Georgetown Professor of History and African American studies Marcia Chatelain agrees that modern analysis of the ad “offers valid concern about racial affectation in advertising,” but in her stellar, deeply researched new book, Franchise: The Golden Arches in Black America, she also makes the case that there is more to the story, like the violent, racist intimidation at restaurants throughout the civil rights movement and the basic “historical anxieties” of “the black consumer and private-establishment dining.” The Green Book wasn’t meant to be a cloying Oscar winner, it was meant to save lives.
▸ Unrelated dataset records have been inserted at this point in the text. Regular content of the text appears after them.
# Nucleotide metabolism - Marinilongibacter aquaticus
KEGG pathway maqa01232
Organism: Marinilongibacter aquaticus (Prokaryotes > Bacteria > Bacteroidota > Marinilongibacter)
Only part of this genome's gene assignments is listed here.
Class: Pathway map

## Guanine ribonucleotide biosynthesis, IMP => GDP,GTP (module M00050, partly present)
1) IMP => Xanthosine 5'-phosphate. IMP + NAD+ + H2O <=> Xanthosine 5'-phosphate + NADH + H+ (R01130, EC 1.1.1.205). Catalysed by IMP dehydrogenase: guaB (LAG90_14325).
2) Xanthosine 5'-phosphate => GMP. ATP + Xanthosine 5'-phosphate + Ammonia <=> AMP + Diphosphate + GMP (R01230, EC 6.3.5.2). Catalysed by GMP synthase (glutamine-hydrolysing): guaA (LAG90_02055). Alternatively: ATP + Xanthosine 5'-phosphate + L-Glutamine + H2O <=> AMP + Diphosphate + GMP + L-Glutamate (R01231, EC 6.3.5.2). Catalysed by GMP synthase (glutamine-hydrolysing): guaA.
3) GMP <=> GDP. ATP + GMP <=> ADP + GDP (R00332, EC 2.7.4.8). Catalysed by guanylate kinase: gmk (LAG90_17040).
4) GDP <=> GTP. Reaction R00330. No gene of this genome is placed on this step.

## Guanine ribonucleotide degradation, GMP => Urate (module M00959, partly present)
1) GMP => Guanosine. GMP + H2O <=> Guanosine + Orthophosphate (R01227, EC 3.1.3.5). Catalysed by 5'-nucleotidase: LAG90_10070; 5'/3'-nucleotidase: surE (LAG90_03330).
2) Guanosine <=> Guanine. Guanosine + Orthophosphate <=> Guanine + alpha-D-Ribose 1-phosphate (R02147, EC 2.4.2.1). Catalysed by purine-nucleoside phosphorylase: LAG90_16440.
3) Guanine => Xanthine. Reaction R01676. No gene of this genome is placed on this step.
4) Xanthine => Urate. Reaction R02103 or R02107. No gene of this genome is placed on this step.

## Further reactions
- IMP => Inosine. IMP + H2O <=> Inosine + Orthophosphate (R01126, EC 3.1.3.5). Catalysed by 5'-nucleotidase: LAG90_10070; 5'/3'-nucleotidase: surE.
- AMP => Adenosine. AMP + H2O <=> Adenosine + Orthophosphate (R00183, EC 3.1.3.5). Catalysed by 5'-nucleotidase: LAG90_10070; 5'/3'-nucleotidase: surE.
- Inosine <=> Hypoxanthine. Inosine + Orthophosphate <=> Hypoxanthine + alpha-D-Ribose 1-phosphate (R01863, EC 2.4.2.1). Catalysed by purine-nucleoside phosphorylase: LAG90_16440.
- N6-(1,2-Dicarboxyethyl)-AMP => AMP. N6-(1,2-Dicarboxyethyl)-AMP <=> Fumarate + AMP (R01083, EC 4.3.2.2). Catalysed by adenylosuccinate lyase: purB (LAG90_12950).
- UMP <=> UDP. ATP + UMP <=> ADP + UDP (R00158, EC 2.7.4.22). Catalysed by uridylate kinase: pyrH (LAG90_14620).
- AMP => Adenine. AMP + H2O <=> Adenine + D-Ribose 5-phosphate (R00182, EC 3.2.2.4). Catalysed by AMP nucleosidase: LAG90_08205.
- Adenine => Hypoxanthine. Adenine + H2O <=> Hypoxanthine + Ammonia (R01244, EC 3.5.4.2). Catalysed by adenine deaminase: ade (LAG90_08330).
- Hypoxanthine => IMP. IMP + Diphosphate <=> Hypoxanthine + 5-Phospho-alpha-D-ribose 1-diphosphate (R01132, EC 2.4.2.8). Catalysed by hypoxanthine phosphoribosyltransferase: hpt (LAG90_05785).
- dGMP => Deoxyguanosine. dGMP + H2O <=> Deoxyguanosine + Orthophosphate (R01968, EC 3.1.3.5). Catalysed by 5'-nucleotidase: LAG90_10070; 5'/3'-nucleotidase: surE.
- Deoxyguanosine <=> Guanine. Deoxyguanosine + Orthophosphate <=> Guanine + 2-Deoxy-D-ribose 1-phosphate (R01969, EC 2.4.2.1). Catalysed by purine-nucleoside phosphorylase: LAG90_16440.
- Guanine => GMP. GMP + Diphosphate <=> Guanine + 5-Phospho-alpha-D-ribose 1-diphosphate (R01229, EC 2.4.2.8). Catalysed by hypoxanthine phosphoribosyltransferase: hpt.
- dGMP <=> dGDP. ATP + dGMP <=> ADP + dGDP (R02090, EC 2.7.4.8). Catalysed by guanylate kinase: gmk.
- Uracil => UMP. UMP + Diphosphate <=> Uracil + 5-Phospho-alpha-D-ribose 1-diphosphate (R00966, EC 2.4.2.9). Catalysed by uracil phosphoribosyltransferase: upp (LAG90_07880); pyrimidine operon attenuation protein / uracil phosphoribosyltransferase: pyrR (LAG90_07440), LAG90_16110.
- UMP => Uridine. UMP + H2O <=> Uridine + Orthophosphate (R00963, EC 3.1.3.5). Catalysed by 5'-nucleotidase: LAG90_10070; 5'/3'-nucleotidase: surE.
- Uridine => UMP. ATP + Uridine <=> ADP + UMP (R00964, EC 2.7.1.48). Catalysed by uridine kinase: udk (LAG90_13450).
- Uridine => UMP. GTP + Uridine <=> GDP + UMP (R00968, EC 2.7.1.48). Catalysed by uridine kinase: udk.
- CMP => Cytidine. CMP + H2O <=> Cytidine + Orthophosphate (R00511, EC 3.1.3.5). Catalysed by 5'-nucleotidase: LAG90_10070; 5'/3'-nucleotidase: surE.
- Cytidine => CMP. ATP + Cytidine <=> ADP + CMP (R00513, EC 2.7.1.48). Catalysed by uridine kinase: udk.
- CMP <=> CDP. ATP + CMP <=> ADP + CDP (R00512, EC 2.7.4.25). Catalysed by CMP/dCMP kinase: cmk (LAG90_07510).
- Cytidine => CMP. GTP + Cytidine <=> GDP + CMP (R00517, EC 2.7.1.48). Catalysed by uridine kinase: udk.
- dUMP => Deoxyuridine. dUMP + H2O <=> Deoxyuridine + Orthophosphate (R02102, EC 3.1.3.5). Catalysed by 5'-nucleotidase: LAG90_10070; 5'/3'-nucleotidase: surE.
- Deoxyuridine => dUMP. ATP + Deoxyuridine <=> ADP + dUMP (R02099, EC 2.7.1.21). Catalysed by thymidine kinase: LAG90_08425.
- dCMP => Deoxycytidine. dCMP + H2O <=> Deoxycytidine + Orthophosphate (R01664, EC 3.1.3.5). Catalysed by 5'-nucleotidase: LAG90_10070; 5'/3'-nucleotidase: surE.
- Deoxycytidine => dCMP. ATP + Deoxycytidine <=> ADP + dCMP (R01666, EC 2.7.1.74). Catalysed by deoxyadenosine/deoxycytidine kinase: LAG90_03290.
- dCMP <=> dCDP. ATP + dCMP <=> ADP + dCDP (R01665, EC 2.7.4.25). Catalysed by CMP/dCMP kinase: cmk.
- dTMP => Thymidine. dTMP + H2O <=> Thymidine + Orthophosphate (R01569, EC 3.1.3.5). Catalysed by 5'-nucleotidase: LAG90_10070; 5'/3'-nucleotidase: surE.
- Thymidine => dTMP. ATP + Thymidine <=> ADP + dTMP (R01567, EC 2.7.1.21). Catalysed by thymidine kinase: LAG90_08425.
- Adenosine <=> Adenine. Adenosine + Orthophosphate <=> Adenine + alpha-D-Ribose 1-phosphate (R01561, EC 2.4.2.1). Catalysed by purine-nucleoside phosphorylase: LAG90_16440.
- Xanthine => Xanthosine 5'-phosphate. Xanthosine 5'-phosphate + Diphosphate <=> Xanthine + 5-Phospho-alpha-D-ribose 1-diphosphate (R02142, EC 2.4.2.8). Catalysed by hypoxanthine phosphoribosyltransferase: hpt.
- Xanthosine 5'-phosphate => Xanthosine. Xanthosine 5'-phosphate + H2O <=> Xanthosine + Orthophosphate (R02719, EC 3.1.3.5). Catalysed by 5'-nucleotidase: LAG90_10070; 5'/3'-nucleotidase: surE.
- Xanthosine <=> Xanthine. Xanthosine + Orthophosphate <=> Xanthine + alpha-D-Ribose 1-phosphate (R02297, EC 2.4.2.1). Catalysed by purine-nucleoside phosphorylase: LAG90_16440.
- 2'-Deoxyinosine 5'-phosphate => Deoxyinosine. 2'-Deoxyinosine 5'-phosphate + H2O <=> Deoxyinosine + Orthophosphate (R12958, EC 3.1.3.5). Catalysed by 5'-nucleotidase: LAG90_10070; 5'/3'-nucleotidase: surE.
- Deoxyinosine <=> Hypoxanthine. Deoxyinosine + Orthophosphate <=> Hypoxanthine + 2-Deoxy-D-ribose 1-phosphate (R02748, EC 2.4.2.1). Catalysed by purine-nucleoside phosphorylase: LAG90_16440.
- XTP => XDP. XTP + H2O <=> XDP + Orthophosphate (R12589, EC 3.6.1.73). Catalysed by inosine/xanthosine triphosphatase: yjjX (LAG90_04085).
- ITP => IDP. ITP + H2O <=> IDP + Orthophosphate (R00719, EC 3.6.1.73). Catalysed by inosine/xanthosine triphosphatase: yjjX.
- dAMP => Deoxyadenosine. dAMP + H2O <=> Deoxyadenosine + Orthophosphate (R02088, EC 3.1.3.5). Catalysed by 5'-nucleotidase: LAG90_10070; 5'/3'-nucleotidase: surE.
- Deoxyadenosine => dAMP. ATP + Deoxyadenosine <=> ADP + dAMP (R02089, EC 2.7.1.76). Catalysed by deoxyadenosine/deoxycytidine kinase: LAG90_03290.
- Deoxyadenosine <=> Adenine. Deoxyadenosine + Orthophosphate <=> Adenine + 2-Deoxy-D-ribose 1-phosphate (R02557, EC 2.4.2.1). Catalysed by purine-nucleoside phosphorylase: LAG90_16440.

## Modules complete in this genome
- Adenine ribonucleotide biosynthesis, IMP => ADP,ATP (M00049)
26. isopentadecanoyl-cardiolipin synthase, EC 2.7.8.-
   2 Phosphatidylglycerol (13-methyltetradecanoyl, iso-C15) <-> cardiolipin (13-methyl-tetradecanoyl, iso-C15) + Glycerol  (cytosol)
   Genes: BD59_RS20610 or BD59_RS17640

27. isohexadecanoyl-cardiolipin synthase, EC 2.7.8.-
   2 Phosphatidylglycerol (14-methylpentadecanoyl, iso-C16) <-> cardiolipin (14-methyl-pentadecanoyl, iso-C16) + Glycerol  (cytosol)
   Genes: BD59_RS17640 or BD59_RS20610

28. isoheptadecanoyl-cardiolipin synthase, EC 2.7.8.-
   2 Phosphatidylglycerol (15-methyl-hexadecanoyl, iso-C17) <-> cardiolipin (15-methyl-hexadecanoyl, iso-C17) + Glycerol  (cytosol)
   Genes: BD59_RS20610 or BD59_RS17640

29. Glycerol dehydrogenase, EC 1.1.1.6
   Glycerol + NAD+ -> glycerone + H+ + NADH  (cytosol)
   Genes: (WP_000374004.1 or BD59_RS21835 or BD59_RS03000) or (WP_000374004.1 or BD59_RS21835 or BD59_RS03000)

30. Glycerol Kinase, EC 2.7.1.30
   ATP + Glycerol -> ADP + Glycerol 3-phosphate + H+  (cytosol)
   Genes: WP_000136788.1 or BD59_RS03110

31. glycerol-3-phosphate acyltransferase (C12:0), EC 2.3.1.15
   Dodecanoyl-ACP (n-C12:0ACP) + Glycerol 3-phosphate -> 1-acyl-sn-glycerol 3-phosphate(2-) + acyl carrier protein  (cytosol)
   Genes: (BD59_RS02500 or WP_001272796.1) or (BD59_RS18940 and BD59_RS07915)

32. 1-tetradecanoyl-sn-glycerol 3-phosphate O-acyltransferase (n-C12:0), EC 2.3.1.51
   1-acyl-sn-glycerol 3-phosphate(2-) + Dodecanoyl-ACP (n-C12:0ACP) -> acyl carrier protein + 1,2-didodecanoyl-sn-glycerol 3-phosphate  (cytosol)
   Genes: WP_000965712.1 or BD59_RS08085

33. CDP-diacylglycerol synthetase (n-C12:0), EC 2.7.7.41
   CTP + H+ + 1,2-didodecanoyl-sn-glycerol 3-phosphate -> CDP-1,2-didodecanoylglycerol + Diphosphate  (cytosol)
   Genes: WP_000922446.1 or BD59_RS16710 or BD59_RS23775

34. CDP-Diacylglycerol pyrophostatase (n-C12:0), EC 3.6.1.26
   CDP-1,2-didodecanoylglycerol + H2O -> CMP + 2 H+ + 1,2-didodecanoyl-sn-glycerol 3-phosphate  (cytosol)
   Genes: WP_000708998.1 or BD59_RS03150

35. Phosphatidylglycerol synthase (n-C12:0), EC 2.7.8.5
   CDP-1,2-didodecanoylglycerol + Glycerol 3-phosphate -> CMP + H+ + Phosphatidylglycerophosphate (didodecanoyl, n-C12:0)  (cytosol)
   Genes: BD59_RS13665 or WP_001160187.1 or BD59_RS16715

36. phosphatidylglycerol phosphate phosphatase (n-C14:0), EC 3.1.3.27
   H2O + Phosphatidylglycerophosphate (didodecanoyl, n-C12:0) -> Phosphatidylglycerol (didodecanoyl, n-C12:0) + phosphate  (cytosol)
   Genes: (WP_000154044.1 or BD59_RS22685) or (BD59_RS17470 or WP_001256538.1)

37. Phosphatidylserine syntase (n-C12:0), EC 2.7.8.8
   CDP-1,2-didodecanoylglycerol + L-serine -> CMP + H+ + phosphatidylserine (didodecanoyl, n-C12:0)  (cytosol)
   Genes: BD59_RS10360

38. Phosphatidylserine decarboxylase (n-C12:0), EC 4.1.1.65
   H+ + phosphatidylserine (didodecanoyl, n-C12:0) -> CO2 + phosphatidylethanolamine (didodecanoyl, n-C12:0)  (cytosol)
   Genes: BD59_RS01795

39. Lysophospholipase L1 (2-acylglycerophosphotidate, n-C12:0), EC 3.1.1.5
   1-acyl-sn-glycerol 3-phosphate(2-) + H2O -> laurate + Glycerol 3-phosphate + H+  (cytosol)
   Genes: WP_000487654.1 or BD59_RS03800

40. glycerol-3-phosphate acyltransferase (C14:0), EC 2.3.1.15
   Glycerol 3-phosphate + Myristoyl-ACP (n-C14:0ACP) -> 1-tetradecanoyl-sn-glycerol 3-phosphate + acyl carrier protein  (cytosol)
   Genes: (WP_001272796.1 or BD59_RS02500) or (BD59_RS07915 and BD59_RS18940)

41. 1-tetradecanoyl-sn-glycerol 3-phosphate O-acyltransferase (n-C14:0), EC 2.3.1.51
   1-tetradecanoyl-sn-glycerol 3-phosphate + Myristoyl-ACP (n-C14:0ACP) -> acyl carrier protein + 1,2-ditetradecanoyl-sn-glycerol 3-phosphate  (cytosol)
   Genes: WP_000965712.1 or BD59_RS08085

42. Lysophospholipase L1 (2-acylglycerophosphotidate, n-C14:0), EC 3.1.1.5
   1-tetradecanoyl-sn-glycerol 3-phosphate + H2O -> Glycerol 3-phosphate + H+ + tetradecanoate (n-C14:0)  (cytosol)
   Genes: BD59_RS03800 or WP_000487654.1

43. glycerol-3-phosphate acyltransferase (C14:1), EC 2.3.1.15
   Glycerol 3-phosphate + cis-tetradec-7-enoyl-[acyl-carrier protein] (n-C14:1) -> 1-tetradec-7-enoyl-sn-glycerol 3-phosphate + acyl carrier protein  (cytosol)
   Genes: (WP_001272796.1 or BD59_RS02500) or (BD59_RS18940 and BD59_RS07915)

44. 1-tetradec-7-enoyl-sn-glycerol 3-phosphate O-acyltransferase (n-C14:1), EC 2.3.1.51
   1-tetradec-7-enoyl-sn-glycerol 3-phosphate + cis-tetradec-7-enoyl-[acyl-carrier protein] (n-C14:1) -> acyl carrier protein + 1,2-ditetradec-7-enoyl-sn-glycerol 3-phosphate  (cytosol)
   Genes: WP_000965712.1 or BD59_RS08085

45. CDP-diacylglycerol synthetase (n-C14:1), EC 2.7.7.41
   CTP + H+ + 1,2-ditetradec-7-enoyl-sn-glycerol 3-phosphate -> CDP-1,2-ditetradec-7-enoylglycerol + Diphosphate  (cytosol)
   Genes: BD59_RS23775 or BD59_RS16710 or WP_000922446.1

46. CDP-Diacylglycerol pyrophostatase (n-C14:1), EC 3.6.1.26
   CDP-1,2-ditetradec-7-enoylglycerol + H2O -> CMP + 2 H+ + 1,2-ditetradec-7-enoyl-sn-glycerol 3-phosphate  (cytosol)
   Genes: WP_000708998.1 or BD59_RS03150

47. Phosphatidylglycerol synthase (n-C14:1), EC 2.7.8.5
   CDP-1,2-ditetradec-7-enoylglycerol + Glycerol 3-phosphate -> CMP + H+ + Phosphatidylglycerophosphate (ditetradec-7-enoyl, n-C14:1)  (cytosol)
   Genes: BD59_RS13665 or BD59_RS16715 or WP_001160187.1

Personally, I will never look at McDonald’s in the same way after reading Franchise. Not in a good or bad way, but in a more complex one, especially the targeted advertising, which is readily available on YouTube. I went down a rabbit hole to see what’s changed over the years. Everything, and not a lot: Here’s an ’80s ad featuring some top-notch Double Dutching and another with a young Michael Jordan not eating the Egg McMuffin in his hand, and here’s one from the ’90s in which “Calvin” becomes a manager that seems more like an In Living Color outtake than an actual commercial right on up through a 2019 Super Bowl spot in which noted celebrity vegan J.B. Smoove endorsed Cheesy Bacon Fries.